* DESCRIPTION OF THE TASK *
Each line of the listing below, from the very first to the one that contains "General function: Involved", is to be retyped exactly as it stands.

++++++++++++++++++++

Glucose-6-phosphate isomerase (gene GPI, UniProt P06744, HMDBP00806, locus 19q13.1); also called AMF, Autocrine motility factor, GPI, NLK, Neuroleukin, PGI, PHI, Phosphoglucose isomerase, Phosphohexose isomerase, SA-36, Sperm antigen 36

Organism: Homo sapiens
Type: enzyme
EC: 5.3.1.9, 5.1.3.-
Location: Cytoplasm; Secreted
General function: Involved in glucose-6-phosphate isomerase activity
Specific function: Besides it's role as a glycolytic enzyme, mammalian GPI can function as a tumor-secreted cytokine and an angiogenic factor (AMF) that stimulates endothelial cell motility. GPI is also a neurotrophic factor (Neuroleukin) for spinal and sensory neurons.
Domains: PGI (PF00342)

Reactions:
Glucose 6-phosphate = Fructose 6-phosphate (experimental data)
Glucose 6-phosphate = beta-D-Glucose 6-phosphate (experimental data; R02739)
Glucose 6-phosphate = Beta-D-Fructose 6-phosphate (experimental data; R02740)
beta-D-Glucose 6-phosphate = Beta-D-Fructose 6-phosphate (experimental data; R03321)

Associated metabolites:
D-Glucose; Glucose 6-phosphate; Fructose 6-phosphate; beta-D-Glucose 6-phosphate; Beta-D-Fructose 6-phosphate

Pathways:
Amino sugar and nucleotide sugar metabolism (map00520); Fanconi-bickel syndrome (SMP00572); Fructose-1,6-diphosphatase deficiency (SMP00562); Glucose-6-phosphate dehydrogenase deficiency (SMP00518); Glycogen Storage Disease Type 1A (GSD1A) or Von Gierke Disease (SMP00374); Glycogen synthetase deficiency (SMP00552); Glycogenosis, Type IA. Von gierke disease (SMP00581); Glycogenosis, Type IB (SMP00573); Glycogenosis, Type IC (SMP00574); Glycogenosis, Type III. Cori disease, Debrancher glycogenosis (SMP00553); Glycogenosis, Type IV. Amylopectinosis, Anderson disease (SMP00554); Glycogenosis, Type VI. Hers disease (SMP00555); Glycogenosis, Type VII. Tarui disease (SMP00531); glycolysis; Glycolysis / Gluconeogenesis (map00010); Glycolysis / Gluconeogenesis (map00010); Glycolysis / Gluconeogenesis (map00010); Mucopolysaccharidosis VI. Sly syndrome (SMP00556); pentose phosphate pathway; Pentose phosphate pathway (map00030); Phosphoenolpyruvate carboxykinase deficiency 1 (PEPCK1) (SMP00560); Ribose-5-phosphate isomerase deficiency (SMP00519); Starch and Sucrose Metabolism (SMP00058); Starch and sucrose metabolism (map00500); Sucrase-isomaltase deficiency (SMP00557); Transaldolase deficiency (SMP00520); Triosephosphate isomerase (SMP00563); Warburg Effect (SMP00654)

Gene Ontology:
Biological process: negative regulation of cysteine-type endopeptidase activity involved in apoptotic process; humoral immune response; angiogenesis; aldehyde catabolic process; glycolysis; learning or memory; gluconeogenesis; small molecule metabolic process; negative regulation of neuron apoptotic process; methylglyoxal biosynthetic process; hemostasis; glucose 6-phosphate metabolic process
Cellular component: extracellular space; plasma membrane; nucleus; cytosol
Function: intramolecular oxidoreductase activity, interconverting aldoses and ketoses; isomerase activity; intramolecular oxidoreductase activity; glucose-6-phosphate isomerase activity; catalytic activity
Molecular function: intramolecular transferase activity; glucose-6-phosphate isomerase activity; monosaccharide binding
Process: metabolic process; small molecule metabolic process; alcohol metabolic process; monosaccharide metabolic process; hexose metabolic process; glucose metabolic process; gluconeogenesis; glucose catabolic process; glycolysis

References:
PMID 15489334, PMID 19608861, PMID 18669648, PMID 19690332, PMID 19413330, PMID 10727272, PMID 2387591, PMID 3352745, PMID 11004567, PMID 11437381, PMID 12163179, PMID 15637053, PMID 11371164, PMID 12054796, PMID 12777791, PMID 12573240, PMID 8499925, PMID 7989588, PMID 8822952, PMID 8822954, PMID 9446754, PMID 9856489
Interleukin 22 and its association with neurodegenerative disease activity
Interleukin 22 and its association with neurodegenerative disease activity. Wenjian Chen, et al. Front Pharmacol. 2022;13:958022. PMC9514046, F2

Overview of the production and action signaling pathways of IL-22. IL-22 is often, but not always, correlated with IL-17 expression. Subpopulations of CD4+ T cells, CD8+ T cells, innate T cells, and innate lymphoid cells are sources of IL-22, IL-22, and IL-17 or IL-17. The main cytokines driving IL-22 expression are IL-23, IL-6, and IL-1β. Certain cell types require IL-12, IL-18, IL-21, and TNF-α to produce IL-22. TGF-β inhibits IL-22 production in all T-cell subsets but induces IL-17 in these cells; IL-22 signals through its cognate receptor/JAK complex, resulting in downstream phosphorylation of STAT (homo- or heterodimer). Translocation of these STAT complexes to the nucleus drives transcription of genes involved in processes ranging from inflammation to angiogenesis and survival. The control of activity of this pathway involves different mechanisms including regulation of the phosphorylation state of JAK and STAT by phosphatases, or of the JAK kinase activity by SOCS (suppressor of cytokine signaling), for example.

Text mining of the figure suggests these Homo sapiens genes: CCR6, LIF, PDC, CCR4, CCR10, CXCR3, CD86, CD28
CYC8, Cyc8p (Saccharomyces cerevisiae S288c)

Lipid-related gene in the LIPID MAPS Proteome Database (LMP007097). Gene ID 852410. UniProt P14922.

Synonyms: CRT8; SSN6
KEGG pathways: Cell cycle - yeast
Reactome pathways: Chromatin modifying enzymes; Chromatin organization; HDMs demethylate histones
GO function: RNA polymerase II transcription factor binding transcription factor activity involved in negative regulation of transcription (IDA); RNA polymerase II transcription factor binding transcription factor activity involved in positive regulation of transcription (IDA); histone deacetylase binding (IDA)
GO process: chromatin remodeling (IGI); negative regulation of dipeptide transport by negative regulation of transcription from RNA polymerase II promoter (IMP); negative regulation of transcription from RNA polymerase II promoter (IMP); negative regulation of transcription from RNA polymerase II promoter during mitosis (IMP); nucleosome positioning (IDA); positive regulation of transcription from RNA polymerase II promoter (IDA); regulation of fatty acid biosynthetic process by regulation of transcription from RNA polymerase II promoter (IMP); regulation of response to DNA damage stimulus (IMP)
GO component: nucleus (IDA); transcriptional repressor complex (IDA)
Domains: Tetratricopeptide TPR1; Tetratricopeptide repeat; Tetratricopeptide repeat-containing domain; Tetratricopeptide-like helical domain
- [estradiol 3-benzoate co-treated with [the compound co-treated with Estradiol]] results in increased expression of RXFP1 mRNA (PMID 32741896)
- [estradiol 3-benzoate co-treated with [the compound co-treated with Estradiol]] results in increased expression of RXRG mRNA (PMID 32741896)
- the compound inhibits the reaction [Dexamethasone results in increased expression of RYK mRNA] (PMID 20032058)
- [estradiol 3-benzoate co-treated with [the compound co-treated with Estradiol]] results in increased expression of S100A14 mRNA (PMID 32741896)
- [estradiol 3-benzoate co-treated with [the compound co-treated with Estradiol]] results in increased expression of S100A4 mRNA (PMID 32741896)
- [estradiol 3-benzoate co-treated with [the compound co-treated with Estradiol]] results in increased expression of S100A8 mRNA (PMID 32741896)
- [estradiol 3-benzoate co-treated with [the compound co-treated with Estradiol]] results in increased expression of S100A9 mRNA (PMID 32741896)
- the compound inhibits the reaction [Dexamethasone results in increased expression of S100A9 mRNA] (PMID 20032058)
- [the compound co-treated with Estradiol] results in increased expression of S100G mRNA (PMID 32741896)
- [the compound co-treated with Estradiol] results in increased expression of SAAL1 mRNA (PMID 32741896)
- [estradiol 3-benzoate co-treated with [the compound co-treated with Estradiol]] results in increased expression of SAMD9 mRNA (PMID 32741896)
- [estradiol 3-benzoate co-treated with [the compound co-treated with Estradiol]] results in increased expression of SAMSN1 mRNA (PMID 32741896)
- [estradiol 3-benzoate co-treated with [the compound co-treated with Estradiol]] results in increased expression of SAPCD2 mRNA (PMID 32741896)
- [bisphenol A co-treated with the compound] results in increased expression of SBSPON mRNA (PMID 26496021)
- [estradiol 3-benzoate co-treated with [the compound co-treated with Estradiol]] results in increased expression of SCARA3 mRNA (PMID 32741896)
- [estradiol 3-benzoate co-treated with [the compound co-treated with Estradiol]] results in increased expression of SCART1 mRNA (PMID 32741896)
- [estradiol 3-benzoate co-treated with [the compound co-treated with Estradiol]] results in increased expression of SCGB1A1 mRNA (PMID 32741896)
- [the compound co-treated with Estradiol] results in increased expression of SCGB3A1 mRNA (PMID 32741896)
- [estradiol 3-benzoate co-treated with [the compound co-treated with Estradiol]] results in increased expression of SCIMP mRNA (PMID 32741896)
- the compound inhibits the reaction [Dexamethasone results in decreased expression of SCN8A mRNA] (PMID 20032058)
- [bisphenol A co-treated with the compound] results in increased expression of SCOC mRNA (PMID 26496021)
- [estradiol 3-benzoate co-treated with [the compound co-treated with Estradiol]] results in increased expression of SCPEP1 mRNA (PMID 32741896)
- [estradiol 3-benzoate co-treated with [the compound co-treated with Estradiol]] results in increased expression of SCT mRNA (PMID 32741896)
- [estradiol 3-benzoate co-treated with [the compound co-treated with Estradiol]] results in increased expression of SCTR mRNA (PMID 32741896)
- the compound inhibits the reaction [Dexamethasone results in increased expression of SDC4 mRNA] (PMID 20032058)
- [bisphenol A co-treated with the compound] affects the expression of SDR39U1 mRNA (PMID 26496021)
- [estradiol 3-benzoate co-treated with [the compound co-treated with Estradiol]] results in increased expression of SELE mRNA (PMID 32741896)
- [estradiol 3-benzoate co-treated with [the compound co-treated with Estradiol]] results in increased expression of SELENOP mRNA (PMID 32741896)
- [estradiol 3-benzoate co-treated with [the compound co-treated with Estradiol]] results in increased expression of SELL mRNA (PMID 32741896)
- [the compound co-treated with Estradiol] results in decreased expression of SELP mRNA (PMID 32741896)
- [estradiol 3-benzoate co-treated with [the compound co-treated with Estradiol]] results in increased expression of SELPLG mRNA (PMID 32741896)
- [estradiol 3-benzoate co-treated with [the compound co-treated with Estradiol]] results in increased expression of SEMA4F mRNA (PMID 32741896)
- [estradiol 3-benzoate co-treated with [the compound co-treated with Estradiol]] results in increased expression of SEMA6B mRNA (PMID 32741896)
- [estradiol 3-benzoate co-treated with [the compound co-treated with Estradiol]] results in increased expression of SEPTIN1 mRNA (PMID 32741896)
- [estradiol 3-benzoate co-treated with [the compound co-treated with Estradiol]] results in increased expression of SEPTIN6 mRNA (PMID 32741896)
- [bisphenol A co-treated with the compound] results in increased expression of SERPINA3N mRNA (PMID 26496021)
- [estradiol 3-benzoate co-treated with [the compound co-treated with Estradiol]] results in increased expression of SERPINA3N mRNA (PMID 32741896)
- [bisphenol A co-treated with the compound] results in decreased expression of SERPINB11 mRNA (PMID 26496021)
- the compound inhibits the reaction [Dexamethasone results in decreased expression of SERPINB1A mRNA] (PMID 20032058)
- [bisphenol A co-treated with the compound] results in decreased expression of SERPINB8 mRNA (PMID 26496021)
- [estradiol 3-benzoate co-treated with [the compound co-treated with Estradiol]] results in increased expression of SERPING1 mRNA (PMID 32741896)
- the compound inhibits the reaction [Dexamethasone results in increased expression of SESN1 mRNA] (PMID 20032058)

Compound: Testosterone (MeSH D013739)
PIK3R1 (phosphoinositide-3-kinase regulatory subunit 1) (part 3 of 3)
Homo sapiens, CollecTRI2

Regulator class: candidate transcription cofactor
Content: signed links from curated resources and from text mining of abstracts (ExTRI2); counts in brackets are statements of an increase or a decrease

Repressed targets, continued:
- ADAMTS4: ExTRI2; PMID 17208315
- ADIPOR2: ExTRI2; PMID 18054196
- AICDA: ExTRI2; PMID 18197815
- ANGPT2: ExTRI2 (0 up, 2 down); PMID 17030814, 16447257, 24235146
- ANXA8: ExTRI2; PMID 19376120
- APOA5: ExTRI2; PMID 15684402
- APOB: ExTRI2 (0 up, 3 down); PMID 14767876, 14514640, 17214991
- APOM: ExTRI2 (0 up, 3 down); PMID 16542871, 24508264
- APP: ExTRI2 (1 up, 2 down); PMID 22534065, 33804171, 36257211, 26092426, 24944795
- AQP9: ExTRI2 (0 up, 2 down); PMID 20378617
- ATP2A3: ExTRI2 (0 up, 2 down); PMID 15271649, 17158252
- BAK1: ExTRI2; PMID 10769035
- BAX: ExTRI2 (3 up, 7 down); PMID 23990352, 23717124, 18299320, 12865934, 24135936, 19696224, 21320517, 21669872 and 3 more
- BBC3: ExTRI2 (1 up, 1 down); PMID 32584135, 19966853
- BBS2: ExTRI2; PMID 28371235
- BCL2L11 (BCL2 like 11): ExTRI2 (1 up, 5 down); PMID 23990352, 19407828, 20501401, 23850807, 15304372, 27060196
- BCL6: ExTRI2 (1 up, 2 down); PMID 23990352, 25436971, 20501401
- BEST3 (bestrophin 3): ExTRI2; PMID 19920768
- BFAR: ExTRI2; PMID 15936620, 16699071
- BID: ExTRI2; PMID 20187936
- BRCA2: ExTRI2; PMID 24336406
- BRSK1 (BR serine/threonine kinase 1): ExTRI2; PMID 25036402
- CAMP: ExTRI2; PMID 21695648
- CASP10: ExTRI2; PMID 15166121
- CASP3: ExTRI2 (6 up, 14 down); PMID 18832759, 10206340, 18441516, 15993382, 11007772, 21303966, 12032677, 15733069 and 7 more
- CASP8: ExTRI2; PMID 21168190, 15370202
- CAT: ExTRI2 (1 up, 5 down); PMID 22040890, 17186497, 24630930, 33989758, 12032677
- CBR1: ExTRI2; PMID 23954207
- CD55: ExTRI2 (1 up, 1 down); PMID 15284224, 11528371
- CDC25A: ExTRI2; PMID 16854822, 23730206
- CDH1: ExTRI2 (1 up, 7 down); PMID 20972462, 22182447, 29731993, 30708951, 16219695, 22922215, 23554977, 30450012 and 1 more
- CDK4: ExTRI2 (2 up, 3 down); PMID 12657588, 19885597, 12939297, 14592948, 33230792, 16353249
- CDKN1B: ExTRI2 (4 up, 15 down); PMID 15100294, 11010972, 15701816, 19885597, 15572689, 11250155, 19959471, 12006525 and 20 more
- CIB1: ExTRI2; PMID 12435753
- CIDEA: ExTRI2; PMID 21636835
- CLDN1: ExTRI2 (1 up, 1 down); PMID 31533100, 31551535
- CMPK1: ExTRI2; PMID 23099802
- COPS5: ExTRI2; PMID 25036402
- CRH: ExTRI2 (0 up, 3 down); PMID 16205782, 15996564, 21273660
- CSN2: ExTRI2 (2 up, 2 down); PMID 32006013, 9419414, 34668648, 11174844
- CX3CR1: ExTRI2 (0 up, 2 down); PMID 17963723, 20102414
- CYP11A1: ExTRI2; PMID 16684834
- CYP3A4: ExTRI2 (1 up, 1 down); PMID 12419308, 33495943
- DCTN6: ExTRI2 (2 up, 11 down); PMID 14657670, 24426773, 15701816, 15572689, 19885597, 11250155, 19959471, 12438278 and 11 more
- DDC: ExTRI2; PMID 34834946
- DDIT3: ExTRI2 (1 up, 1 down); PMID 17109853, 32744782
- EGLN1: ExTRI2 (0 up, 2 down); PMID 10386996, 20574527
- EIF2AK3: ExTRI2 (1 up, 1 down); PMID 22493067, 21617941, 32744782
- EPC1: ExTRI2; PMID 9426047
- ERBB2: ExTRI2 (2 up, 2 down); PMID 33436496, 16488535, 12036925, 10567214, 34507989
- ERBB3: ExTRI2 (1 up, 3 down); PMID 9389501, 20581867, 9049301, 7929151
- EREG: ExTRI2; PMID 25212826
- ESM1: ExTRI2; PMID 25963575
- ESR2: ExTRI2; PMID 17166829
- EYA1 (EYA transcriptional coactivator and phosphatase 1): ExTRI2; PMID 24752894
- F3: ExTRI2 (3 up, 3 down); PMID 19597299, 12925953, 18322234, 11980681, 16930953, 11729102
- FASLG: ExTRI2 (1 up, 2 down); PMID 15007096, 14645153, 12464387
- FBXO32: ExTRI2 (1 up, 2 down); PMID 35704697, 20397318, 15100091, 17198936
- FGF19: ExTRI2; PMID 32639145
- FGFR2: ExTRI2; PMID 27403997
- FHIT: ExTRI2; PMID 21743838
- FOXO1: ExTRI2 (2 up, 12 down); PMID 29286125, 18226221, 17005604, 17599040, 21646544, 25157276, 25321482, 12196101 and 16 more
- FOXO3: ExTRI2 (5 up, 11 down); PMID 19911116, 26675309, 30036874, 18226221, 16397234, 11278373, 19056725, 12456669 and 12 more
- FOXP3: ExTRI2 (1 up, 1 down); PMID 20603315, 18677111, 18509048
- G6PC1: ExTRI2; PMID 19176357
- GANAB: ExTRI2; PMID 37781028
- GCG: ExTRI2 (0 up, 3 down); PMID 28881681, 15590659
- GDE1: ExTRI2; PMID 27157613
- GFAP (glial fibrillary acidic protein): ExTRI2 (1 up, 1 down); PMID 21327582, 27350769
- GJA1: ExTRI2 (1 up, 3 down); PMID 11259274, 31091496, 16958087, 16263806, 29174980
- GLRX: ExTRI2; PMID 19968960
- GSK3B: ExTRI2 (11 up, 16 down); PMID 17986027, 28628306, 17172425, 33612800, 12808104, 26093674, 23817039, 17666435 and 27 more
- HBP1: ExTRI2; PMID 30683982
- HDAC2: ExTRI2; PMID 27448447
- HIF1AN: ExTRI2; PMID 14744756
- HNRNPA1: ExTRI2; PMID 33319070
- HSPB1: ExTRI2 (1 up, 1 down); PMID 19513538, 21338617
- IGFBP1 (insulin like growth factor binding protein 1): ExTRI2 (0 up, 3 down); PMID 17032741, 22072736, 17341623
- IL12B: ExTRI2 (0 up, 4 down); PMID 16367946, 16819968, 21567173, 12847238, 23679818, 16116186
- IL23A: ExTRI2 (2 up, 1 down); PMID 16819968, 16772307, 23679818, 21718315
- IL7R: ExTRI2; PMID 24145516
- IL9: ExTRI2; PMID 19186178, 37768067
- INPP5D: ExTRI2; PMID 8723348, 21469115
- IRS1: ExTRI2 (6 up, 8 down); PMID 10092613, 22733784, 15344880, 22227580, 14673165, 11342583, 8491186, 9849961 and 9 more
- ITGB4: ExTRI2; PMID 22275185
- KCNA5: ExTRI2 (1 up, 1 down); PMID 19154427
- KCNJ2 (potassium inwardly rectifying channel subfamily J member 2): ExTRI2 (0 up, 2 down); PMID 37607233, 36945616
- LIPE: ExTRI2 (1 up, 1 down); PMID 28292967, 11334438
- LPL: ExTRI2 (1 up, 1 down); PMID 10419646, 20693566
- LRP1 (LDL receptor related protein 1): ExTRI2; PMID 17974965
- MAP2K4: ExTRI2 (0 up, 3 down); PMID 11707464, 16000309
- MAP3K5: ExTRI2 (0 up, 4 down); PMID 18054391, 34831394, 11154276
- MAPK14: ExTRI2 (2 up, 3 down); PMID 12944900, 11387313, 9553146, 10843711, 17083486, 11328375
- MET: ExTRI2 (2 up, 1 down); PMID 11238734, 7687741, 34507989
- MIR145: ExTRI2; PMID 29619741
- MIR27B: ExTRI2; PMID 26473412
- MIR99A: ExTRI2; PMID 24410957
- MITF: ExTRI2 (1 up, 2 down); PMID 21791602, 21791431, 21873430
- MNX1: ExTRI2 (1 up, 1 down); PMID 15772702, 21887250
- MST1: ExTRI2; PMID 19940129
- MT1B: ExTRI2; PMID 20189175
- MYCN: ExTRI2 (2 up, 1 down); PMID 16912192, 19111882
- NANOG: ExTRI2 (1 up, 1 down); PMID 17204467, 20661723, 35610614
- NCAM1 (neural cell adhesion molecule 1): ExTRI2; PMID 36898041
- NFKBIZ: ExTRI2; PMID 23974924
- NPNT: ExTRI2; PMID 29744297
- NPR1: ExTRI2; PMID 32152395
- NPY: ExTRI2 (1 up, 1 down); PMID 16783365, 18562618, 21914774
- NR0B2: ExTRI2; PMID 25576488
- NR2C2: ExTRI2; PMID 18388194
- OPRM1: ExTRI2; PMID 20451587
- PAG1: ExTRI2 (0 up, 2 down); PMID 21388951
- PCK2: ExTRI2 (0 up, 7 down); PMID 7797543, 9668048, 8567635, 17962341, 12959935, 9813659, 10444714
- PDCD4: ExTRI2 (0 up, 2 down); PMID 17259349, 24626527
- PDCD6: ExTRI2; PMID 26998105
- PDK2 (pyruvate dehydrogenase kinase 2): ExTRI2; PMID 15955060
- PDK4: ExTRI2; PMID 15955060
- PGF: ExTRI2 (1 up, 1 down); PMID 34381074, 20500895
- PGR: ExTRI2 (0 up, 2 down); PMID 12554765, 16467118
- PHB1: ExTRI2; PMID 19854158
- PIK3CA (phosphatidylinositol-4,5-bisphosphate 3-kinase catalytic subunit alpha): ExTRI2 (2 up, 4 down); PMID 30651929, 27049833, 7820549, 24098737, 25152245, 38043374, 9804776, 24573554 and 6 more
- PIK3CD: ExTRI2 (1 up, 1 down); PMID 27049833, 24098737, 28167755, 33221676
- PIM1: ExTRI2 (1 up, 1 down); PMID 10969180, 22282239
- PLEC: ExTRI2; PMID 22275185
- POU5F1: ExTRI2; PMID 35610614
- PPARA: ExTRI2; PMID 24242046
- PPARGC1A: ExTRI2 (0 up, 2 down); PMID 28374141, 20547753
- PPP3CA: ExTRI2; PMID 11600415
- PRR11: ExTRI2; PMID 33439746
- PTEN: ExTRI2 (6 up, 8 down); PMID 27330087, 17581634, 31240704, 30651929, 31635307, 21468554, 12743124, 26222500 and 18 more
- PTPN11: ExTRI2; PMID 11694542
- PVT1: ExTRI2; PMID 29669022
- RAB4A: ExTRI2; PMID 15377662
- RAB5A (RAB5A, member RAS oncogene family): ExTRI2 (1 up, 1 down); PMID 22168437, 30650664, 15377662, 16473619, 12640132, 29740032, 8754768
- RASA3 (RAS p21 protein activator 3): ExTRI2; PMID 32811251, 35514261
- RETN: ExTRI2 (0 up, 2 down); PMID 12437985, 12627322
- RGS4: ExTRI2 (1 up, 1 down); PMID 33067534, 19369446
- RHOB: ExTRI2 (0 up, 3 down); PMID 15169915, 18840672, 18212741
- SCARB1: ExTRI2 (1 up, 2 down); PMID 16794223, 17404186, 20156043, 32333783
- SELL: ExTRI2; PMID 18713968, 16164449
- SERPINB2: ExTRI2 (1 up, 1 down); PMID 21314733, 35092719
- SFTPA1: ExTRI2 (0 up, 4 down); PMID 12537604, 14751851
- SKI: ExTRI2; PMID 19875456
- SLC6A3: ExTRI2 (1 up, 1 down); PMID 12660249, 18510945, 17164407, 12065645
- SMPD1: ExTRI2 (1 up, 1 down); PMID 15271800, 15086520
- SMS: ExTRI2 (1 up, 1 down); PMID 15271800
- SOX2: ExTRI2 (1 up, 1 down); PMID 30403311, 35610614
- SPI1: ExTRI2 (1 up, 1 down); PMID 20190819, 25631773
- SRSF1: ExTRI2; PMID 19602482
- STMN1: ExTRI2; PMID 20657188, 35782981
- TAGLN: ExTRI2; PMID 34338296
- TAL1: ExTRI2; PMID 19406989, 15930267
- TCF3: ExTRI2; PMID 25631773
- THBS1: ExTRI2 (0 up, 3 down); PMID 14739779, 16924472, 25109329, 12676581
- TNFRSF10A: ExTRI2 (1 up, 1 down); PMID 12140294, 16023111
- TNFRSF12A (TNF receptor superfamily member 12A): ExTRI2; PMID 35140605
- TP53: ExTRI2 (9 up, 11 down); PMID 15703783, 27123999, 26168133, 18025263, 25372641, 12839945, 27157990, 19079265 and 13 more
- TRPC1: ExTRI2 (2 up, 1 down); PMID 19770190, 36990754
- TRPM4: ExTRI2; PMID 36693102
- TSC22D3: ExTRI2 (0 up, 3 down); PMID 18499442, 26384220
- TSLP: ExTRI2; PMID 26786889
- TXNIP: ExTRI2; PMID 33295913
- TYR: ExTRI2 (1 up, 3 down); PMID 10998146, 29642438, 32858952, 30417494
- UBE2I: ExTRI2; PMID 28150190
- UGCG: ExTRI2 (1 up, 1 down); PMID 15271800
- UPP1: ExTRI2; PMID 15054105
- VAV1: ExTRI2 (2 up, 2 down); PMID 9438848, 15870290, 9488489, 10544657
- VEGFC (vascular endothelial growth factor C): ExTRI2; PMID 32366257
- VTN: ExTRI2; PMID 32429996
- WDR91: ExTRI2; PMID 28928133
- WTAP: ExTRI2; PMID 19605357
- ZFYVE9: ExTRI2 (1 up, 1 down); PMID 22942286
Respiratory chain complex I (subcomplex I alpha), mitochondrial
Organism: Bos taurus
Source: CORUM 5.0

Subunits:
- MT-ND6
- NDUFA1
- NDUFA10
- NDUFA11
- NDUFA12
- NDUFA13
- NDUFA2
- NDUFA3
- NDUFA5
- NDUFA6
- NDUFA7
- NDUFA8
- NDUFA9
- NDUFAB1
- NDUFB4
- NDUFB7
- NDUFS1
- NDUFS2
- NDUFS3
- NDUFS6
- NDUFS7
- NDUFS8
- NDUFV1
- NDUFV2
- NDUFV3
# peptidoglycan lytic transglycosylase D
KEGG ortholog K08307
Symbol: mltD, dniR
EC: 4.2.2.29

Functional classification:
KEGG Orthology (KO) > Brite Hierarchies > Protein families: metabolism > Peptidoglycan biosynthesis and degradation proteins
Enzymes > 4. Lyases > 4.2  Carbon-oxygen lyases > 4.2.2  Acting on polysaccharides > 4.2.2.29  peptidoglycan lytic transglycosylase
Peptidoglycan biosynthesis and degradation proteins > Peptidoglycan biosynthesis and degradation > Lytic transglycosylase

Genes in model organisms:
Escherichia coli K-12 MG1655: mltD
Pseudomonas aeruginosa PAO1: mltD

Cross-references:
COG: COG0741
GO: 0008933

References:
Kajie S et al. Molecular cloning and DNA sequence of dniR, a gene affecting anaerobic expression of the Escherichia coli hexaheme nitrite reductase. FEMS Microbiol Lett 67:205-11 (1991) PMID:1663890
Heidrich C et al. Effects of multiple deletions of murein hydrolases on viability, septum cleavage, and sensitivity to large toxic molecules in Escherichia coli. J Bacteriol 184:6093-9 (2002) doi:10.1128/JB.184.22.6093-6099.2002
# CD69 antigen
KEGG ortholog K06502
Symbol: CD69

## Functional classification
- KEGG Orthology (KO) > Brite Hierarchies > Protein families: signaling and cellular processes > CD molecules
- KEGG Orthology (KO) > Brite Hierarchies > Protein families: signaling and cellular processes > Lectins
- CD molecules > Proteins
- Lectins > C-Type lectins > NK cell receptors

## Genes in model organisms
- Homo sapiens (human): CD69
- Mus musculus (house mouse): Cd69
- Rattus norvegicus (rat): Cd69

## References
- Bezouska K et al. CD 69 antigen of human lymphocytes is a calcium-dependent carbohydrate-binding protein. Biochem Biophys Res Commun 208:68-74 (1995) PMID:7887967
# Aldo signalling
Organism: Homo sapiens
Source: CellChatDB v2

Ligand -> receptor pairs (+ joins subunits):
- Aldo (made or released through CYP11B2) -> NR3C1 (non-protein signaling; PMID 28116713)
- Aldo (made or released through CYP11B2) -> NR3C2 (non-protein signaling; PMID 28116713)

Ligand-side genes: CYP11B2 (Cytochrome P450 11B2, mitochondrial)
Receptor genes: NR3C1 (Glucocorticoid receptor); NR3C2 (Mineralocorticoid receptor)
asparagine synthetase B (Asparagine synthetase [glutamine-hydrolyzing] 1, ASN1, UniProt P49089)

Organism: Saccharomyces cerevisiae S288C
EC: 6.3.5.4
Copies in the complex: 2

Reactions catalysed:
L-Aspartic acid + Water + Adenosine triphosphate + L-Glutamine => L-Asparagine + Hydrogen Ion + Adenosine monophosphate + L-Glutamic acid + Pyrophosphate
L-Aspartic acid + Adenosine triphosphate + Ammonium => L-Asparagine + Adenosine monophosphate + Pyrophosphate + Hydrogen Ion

++++++++++++++++++++

* REPLY TO THE TASK *
Glucose-6-phosphate isomerase (gene GPI, UniProt P06744, HMDBP00806, locus 19q13.1); also called AMF, Autocrine motility factor, GPI, NLK, Neuroleukin, PGI, PHI, Phosphoglucose isomerase, Phosphohexose isomerase, SA-36, Sperm antigen 36

Organism: Homo sapiens
Type: enzyme
EC: 5.3.1.9, 5.1.3.-
Location: Cytoplasm; Secreted
General function: Involved in glucose-6-phosphate isomerase activity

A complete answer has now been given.